Into The Outdoors 2/18/14 Issue

 

I know that you are probably tired of hearing this, but what a brutal winter we’re having!  As I sit at the computer writing this, it’s snowing like mad out there.  This is, by the way, contrary to what we were told by the various television weather gurus.  
The nasty winter weather has resulted, however, in some interesting phenomena.  For one thing, I saw a flock of robins in a tree in our backyard.  I know that a certain number of robins remain in the local area all year, but the only place I have seen them is in the deep woods.  This is the first time that I have seen them this close to human habitation.  I suspect that heavy snow and bitter cold have driven them closer.

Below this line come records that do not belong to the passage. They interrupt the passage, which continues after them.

GO term: gamma DNA polymerase complex
Species: Candida tropicalis MYA-3404
Database: Gene Ontology annotations
Description: A DNA polymerase complex consisting of a large subunit, responsible for the catalytic activities, and a small accessory subunit. Functions in the replication and repair of mitochondrial DNA.
Identifier: GO:0005760
Parent terms: is a DNA polymerase complex; is a mitochondrial protein-containing complex; part of mitochondrial matrix
Aspect: cellular component
Evidence codes: IEA electronic annotation

Genes annotated directly (1):
- CTRG_02847 (DNA-directed DNA polymerase gamma): part of, IEA
# Activation of the phototransduction cascade

Organism: Rattus norvegicus
Source: Reactome, Enrichment Map gene sets
Note: members projected from human orthologs

Genes (9):
- Cnga1 (cyclic nucleotide gated channel subunit alpha 1)
- Pde6b (phosphodiesterase 6B)
- Pde6g (phosphodiesterase 6G)
- Gnat1 (G protein subunit alpha transducin 1)
- Gngt1 (G protein subunit gamma transducin 1)
- Rho (rhodopsin)
- Gnb1 (G protein subunit beta 1)
- Pde6a (phosphodiesterase 6A)
- Cngb1 (cyclic nucleotide gated channel subunit beta 1)

Identifier: R-RNO-2485179.1
# face development

Organism: Mus musculus
Source: Gene Ontology annotations
Aspect: biological process
Evidence codes: IDA direct assay; IEA electronic annotation; IGI genetic interaction; IMP mutant phenotype; ISO sequence orthology

The biological process whose specific outcome is the progression of a face from an initial condition to its mature state. The face is the ventral division of the head.

Genes annotated directly (23):
- Braf (B-Raf proto-oncogene, serine/threonine kinase): acts upstream of or within, IGI with Raf1 PMID:18952847
- Ednra (endothelin receptor type A): involved in, IDA (part of cranial skeletal system development; occurs in lower jaw) PMID:18199583; IDA (part of cranial skeletal system development; occurs in upper jaw) PMID:18199583; IMP (part of cranial skeletal system development; occurs in lower jaw) PMID:18199583; IMP (part of cranial skeletal system development; occurs in upper jaw) PMID:18199583
- Srf (serum response factor): acts upstream of or within, IMP PMID:18952847
- Raf1 (Raf1 proto-oncogene, serine/threonine kinase): acts upstream of or within, IGI with Braf PMID:18952847
- Map2k1 (mitogen-activated protein kinase kinase 1): acts upstream of or within, IGI with Map2k2 PMID:18952847
- Grhl2 (grainyhead like transcription factor 2): acts upstream of or within, IMP PMID:21377456
- Hoxb3 (homeobox B3): acts upstream of or within, IDA PMID:21320481
- Map2k2 (mitogen-activated protein kinase kinase 2): acts upstream of or within, IGI with Map2k1 PMID:18952847
- Itga4 (integrin alpha 4): acts upstream of or within, IMP (results in development of embryo) PMID:7539359
- Mapk3 (mitogen-activated protein kinase 3): acts upstream of or within, IGI with Mapk1 PMID:18952847
- Mapk1 (mitogen-activated protein kinase 1): acts upstream of or within, IGI with Mapk3 PMID:18952847; IMP PMID:18952847
- Rarg (retinoic acid receptor, gamma): acts upstream of or within, IGI with Rara (results in development of face) PMID:7607067
- Wnt5a (WNT family member 5A): involved in, IEA; ISO
- Zfand5 (zinc finger, AN1-type domain 5): acts upstream of or within, IMP PMID:17143286
- Sox3 (SRY (sex determining region Y)-box 3): involved in, IMP PMID:17728342
- Zic3 (zinc finger protein of the cerebellum 3): involved in, IMP PMID:17127413
- Chd7 (chromodomain helicase DNA binding protein 7): involved in, IEA; ISO
- Aldh1a3 (aldehyde dehydrogenase family 1, subfamily A3): acts upstream of or within, IGI with Aldh1a2 PMID:17184764
- Rara (retinoic acid receptor, alpha): acts upstream of or within, IGI with Rarg (results in development of face) PMID:7607067
- Ankrd11 (ankyrin repeat domain 11): acts upstream of or within, IMP PMID:33996804 | involved in, IEA
- Aldh1a2 (aldehyde dehydrogenase family 1, subfamily A2): acts upstream of or within, IGI with Aldh1a3 PMID:17184764; IMP PMID:17184764
- Mkks (McKusick-Kaufman syndrome): acts upstream of or within, IMP (occurs in cranium) PMID:18443298
- Bbs4 (Bardet-Biedl syndrome 4): acts upstream of or within, IMP (occurs in cranium) PMID:18443298

Further genes annotated to more specific terms (40):
Kat6a, Specc1l, Tgfb3, Prickle1, Crispld2, Nog, Msx1, Ptpn11, Rab3gap1, Crispld1, Dkk1, Sgpl1, Pdgfra, Arid5b, Stra6, Crebbp, Tiparp, Schip1, Twist2, Tcf7l2, Plekha1, Rras, Zfp950, Tgfb1, Csrnp1,
Tbx1, Asph, Col1a1, Dlx5, Ep300, Tgfb2, Cdk2ap1, Ski, Scx, Lrp6, Tfap2a, Pax9, Lef1, Mmp2, Nipbl

Identifier: GO:0060324
Parent terms: is a animal gross anatomical part developmental process; part of head development
Child terms with annotated genes: face morphogenesis (41)
Kinase: CHEK2 (checkpoint kinase 2)
Organism: Homo sapiens
Source: KEA3, prePPI library
Content: binding partners predicted by PrePPI

Interacting proteins (792):
AATF, ABL1, ACVR1, ACVR2A, AEN, AIFM1, AKT1, ALKBH8, ANAPC10, ANLN, APC, APEX2, APLF, APP, APTX, ARFGAP2, ARHGAP1, ARHGAP11A, ARIH2, ARRB2, ASF1A, ASF1B, ATAD2, ATAD5, ATM,
ATP5F1A, ATP5F1B, ATR, ATRIP, ATXN3, AURKA, AURKB, AURKC, BAALC, BABAM1, BABAM2, BARD1, BAX, BAZ1B, BCL3, BECN1, BEX1, BIRC5, BLM, BOP1, BORA, BRAF, BRCA1, BRCA2, BRCC3,
BRIP1, BTK, BTRC, BUB1, BUB1B, BUB3, CABLES1, CABLES2, CALR, CAMKK2, CANX, CASP2, CASP3, CASP6, CASP8AP2, CCAR2, CCL5, CCNA2, CCNB1, CCNB2, CCNC, CCND1, CCND2, CCND3, CCNE1,
CCNE2, CCNF, CCNG1, CCNG2, CCNK, CCNO, CCNT1, CCNT2, CCNY, CD28, CD44, CDC123, CDC14B, CDC16, CDC20, CDC23, CDC25A, CDC25C, CDC37, CDC45, CDC6, CDC7, CDCA2, CDH13, CDIP1,
CDK1, CDK10, CDK13, CDK2, CDK3, CDK4, CDK5, CDK5R1, CDK5R2, CDK6, CDK7, CDK8, CDK9, CDKL1, CDKL3, CDKN1A, CDKN2A, CDKN2B, CDKN2C, CDKN3, CDT1, CENPE, CENPF, CENPS, CEP63,
CEP76, CFDP1, CHAF1A, CHAF1B, CHEK1, CHEK2, CHFR, CIDEA, CIDEB, CIT, CKS1B, CKS2, CLK1, CLK2, CLK3, CLK4, CLSPN, CNOT7, CNOT8, COPS5, CPAP, CREBBP, CRKL, CSE1L, CSK,
CSNK1A1, CSNK1A1L, CSNK1D, CSNK1E, CSNK1G1, CSNK2A1, CSNK2A2, CSNK2A3, CSNK2B, CTCF, CTNNB1, CTSV, CUL1, CUL2, CUL3, CUL4A, CUL4B, CUL5, CYP17A1, DAP3, DAPK2, DAPK3, DBF4, DCLK1, DCLRE1A,
DCLRE1B, DDB1, DDIAS, DDX20, DDX31, DDX6, DEPDC1B, DFFA, DGKZ, DHX37, DHX9, DIABLO, DIRAS3, DLG1, DLGAP5, DNA2, DPF2, DSCC1, DTL, DYNC1LI1, DYNLT2B, DYRK1A, DYRK1B, DYRK2, DYRK3,
DYRK4, E2F1, E2F2, ECT2, EEF1E1, EGFR, EIF2AK1, EIF2AK3, EIF2AK4, EIF2S1, EIF4A3, EIF4E, EIF4E2, EIF4EBP1, ELAVL1, EME1, EMSY, ENO1, EP300, ERCC2, ERCC3, ERCC4, ERCC6, ERCC8, ERN2,
ESCO2, EXO1, EZH2, EZR, FADS1, FANCA, FANCD2, FANCG, FANCI, FANCL, FBXO5, FEN1, FOS, FOXK1, FOXK2, FOXM1, FOXN3, FOXO4, FSBP, FZR1, GAS2L3, GEN1, GINS1, GINS2, GMNN,
GNAS, GPS1, GRB2, GRK2, GRK5, GSK3B, GTF2H4, GTPBP4, GTSE1, H2AX, H2AZ1, H2AZ2, HASPIN, HDAC1, HDAC2, HDAC3, HELLS, HINFP, HIPK1, HIPK2, HIRA, HMGB1, HMGB2, HMGN1, HMMR,
HNRNPA2B1, HOXC6, HRAS, HSD17B10, HSP90AA1, HSP90AB1, HSPA5, HSPA8, HSPD1, HTATSF1, HTRA2, HUS1, IFI16, IKBKB, IKBKE, IL24, ILK, ILKAP, ING4, INPP5D, INTS13, INTS3, IRS2, ITGB3BP, ITIH5,
ITK, JAK2, KALRN, KAT2B, KAT5, KHDRBS1, KIF20B, KIF22, KIF23, KIN, KLK7, KLK9, KNL1, KNTC1, KPNA1, KPNA2, KPNA5, KPNB1, KRR1, LATS1, LATS2, LCK, LEO1, LGALS12, LIG1,
LIMK1, LRATD2, LRRK2, LSM1, LSM6, LSM7, LYN, LYPD3, LYPLA1, MAD1L1, MAD2L1, MAD2L2, MAP2K1, MAP2K6, MAP2K7, MAP3K10, MAP3K20, MAP3K5, MAP3K6, MAP3K7, MAP4K1, MAP4K4, MAPK1, MAPK11, MAPK12,
MAPK13, MAPK14, MAPK3, MAPK6, MAPK7, MAPK8, MAPK8IP3, MAPK9, MAPKAPK2, MAPKAPK3, MAPKAPK5, MAPRE1, MAPRE3, MARK3, MARK4, MASTL, MBD4, MCM2, MCM3, MCM4, MCM5, MCM7, MDC1, MDM2, MDM4,
MELK, MIF, MINK1, MKI67, MLH1, MMS19, MNAT1, MND1, MORF4L1, MORF4L2, MRC1, MRE11, MRPS35, MSH2, MSH6, MTBP, MUS81, MYC, NAA10, NAA20, NABP1, NABP2, NAE1, NBN, NCAPG,
NCAPG2, NCAPH, NDC80, NEDD4, NEIL3, NEK1, NEK11, NEK2, NEK3, NEK4, NEK6, NEK9, NIM1K, NONO, NOP56, NOTCH2, NPM1, NR4A1, NRAS, NSD3, NSMCE2, NSUN2, NUDT1, NUP35, NUP43,
NUSAP1, OGA, ORC6, OXSR1, PA2G4, PAICS, PAK1, PAK2, PAK3, PAK4, PAK6, PAN3, PARP1, PASK, PBK, PCLAF, PCNA, PDCD5, PDPK1, PDPK2P, PEBP1, PER3, PES1, PFAS, PFDN4,
PHIP, PHKG2, PHLDA3, PIF1, PIK3R4, PIM1, PIM2, PIM3, PIN1, PKIA, PKM, PKMYT1, PLAA, PLK1, PLK2, PLK3, PLK4, PML, PMS1, PMS2, POLA1, POLD1, POLD2, POLD3, POLE,
POLE2, POLH, POLQ, POLR2L, POMK, PPP1CA, PPP1CC, PPP2CA, PPP2CB, PPP2R1A, PPP2R2A, PPP2R2B, PPP2R5A, PPP2R5B, PPP2R5C, PPP2R5D, PPP2R5E, PPP3CB, PPP3CC, PRC1, PRDM14, PRDX1, PRIM1, PRIM2, PRKAA1,
PRKACA, PRKACB, PRKACG, PRKCA, PRKCD, PRKCE, PRKCI, PRKCQ, PRKD3, PRKDC, PRKX, PRMT2, PRMT5, PRP4K, PRPF19, PSMA4, PSMA5, PSMC3IP, PSMC6, PSMD1, PSMD10, PSMD12, PSMD7, PSME3, PSMG2,
PTK2, PTPN11, PTTG1, PUS7, PUS7L, PXK, RAB6A, RAB6B, RAB6C, RACGAP1, RAD1, RAD17, RAD18, RAD21, RAD23A, RAD23B, RAD50, RAD51, RAD51AP1, RAD51C, RAD51D, RAD52, RAD54B, RAD54L, RAD9A,
RAF1, RAN, RASA1, RB1, RBBP7, RBBP8, RBL1, RBM38, RBMX2, RBX1, RCC1, RCHY1, RDM1, RECQL, RECQL4, REPS1, REV3L, RFC1, RFC2, RFC3, RFC4, RFC5, RFWD3, RHNO1, RHOBTB2,
RINT1, RIOK1, RIPK1, RIPK3, RNF168, RNF20, RNF4, RNF7, RNF8, ROCK1, ROCK2, RPA1, RPA2, RPA3, RPL24, RPL27A, RPS11, RPS25, RPS27L, RPS3, RPS6, RPS6KA1, RPS6KA4, RPS6KB1, RPS6KB2,
RRM1, RRM2B, RTN4, RUVBL1, RUVBL2, RXRA, RYK, SART1, SCYL2, SCYL3, SERBP1, SFN, SFPQ, SGK1, SGK2, SGK3, SH2D1A, SHC1, SHQ1, SIK1, SIN3A, SIRT1, SKA1, SLBP, SLC25A6,
SLF1, SLK, SMAD1, SMAD2, SMAD3, SMAD9, SMARCA4, SMC1A, SMC2, SMC3, SMC6, SMG5, SMNDC1, SNF8, SNIP1, SNRPD1, SNX1, SOCS2, SOCS3, SOX2, SP100, SPC25, SQSTM1, SRC, SRF,
SRPK1, SRPK2, SRSF11, SSRP1, ST14, STAT1, STAT5B, STK11, STK16, STK17B, STK26, STK38, STK38L, STK4, STMN1, STRAP, SUMO1, SUMO2, SUPT16H, SUPT6H, SYK, SYMPK, TACC3, TAF5, TARS1,
TBC1D31, TBL1X, TBL1XR1, TBL1Y, TCF3, TDP1, TERF1, TERF2, TERT, TEX264, TFAP4, TGFBR1, TGS1, TIA1, TIAL1, TICRR, TIMELESS, TIPIN, TIPRL, TLK1, TLK2, TLR3, TMA16, TMPO, TOP2A,
TOPBP1, TOPORS, TP53, TP53BP1, TP53BP2, TP53I3, TP63, TP73, TPR, TPX2, TRAF3, TRAF6, TRAIP, TRIB3, TRIM28, TRIM37, TRIP13, TRMT10A, TRRAP, TSG101, TSSK1B, TTK, TUBB, TUBB4B, TYMS,
UACA, UBD, UBE2A, UBE2C, UBE2D1, UBE2D3, UBE2I, UBE2K, UBE2L3, UBE2N, UBE2T, UBE2V2, UBR5, UHMK1, UHRF1, UHRF2, UIMC1, ULK1, ULK2, ULK3, UNG, UQCC2, USP10, USP22, USP28,
USP3, USP39, USP44, VAV1, VAV2, VAV3, VBP1, VCAM1, VCP, VHL, VRK1, WASL, WDHD1, WDR12, WDR33, WDR5, WDR70, WEE1, WIPI2, WNT16, WRNIP1, XPA, XRCC1, XRCC2, XRCC3,
XRCC4, XRCC5, XRCC6, YEATS4, YES1, YWHAB, YWHAE, YWHAG, YWHAH, YWHAQ, YWHAZ, ZAP70, ZEB2, ZMYND8, ZW10, ZWILCH, ZWINT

While on the topic of birds, let’s look for a moment at backyard bird feeders.  I cannot remember another winter when I have had to fill the bird feeders more often.  The poor little guys must be really hungry.  In fact, while I am filling the feeders, a number of birds do not even fly away.  There have been chickadees within a foot of me.  It seems that, out of a desire for food, they have lost most of their fear of humans. Had I wished to do so, I may have been able to reach out and grab one of them.  They even sit patiently by waiting while I refill the feeders.  I have never seen anything quite like it before.  I have reached a point that I fill the feeders with nothing  but sunflower seeds.  It would appear that these are the most nourishing, as they are all that the birds seem to want.  If you put a mixture in the feeder, they throw all of the other seeds onto the ground to get to the sunflower seeds.  Therefore, why not just use sunflower seeds?  It should be emphasized that, once you start feeding birds in the winter, they do have a tendency to depend on the feeders being full, so you have a certain obligation to them.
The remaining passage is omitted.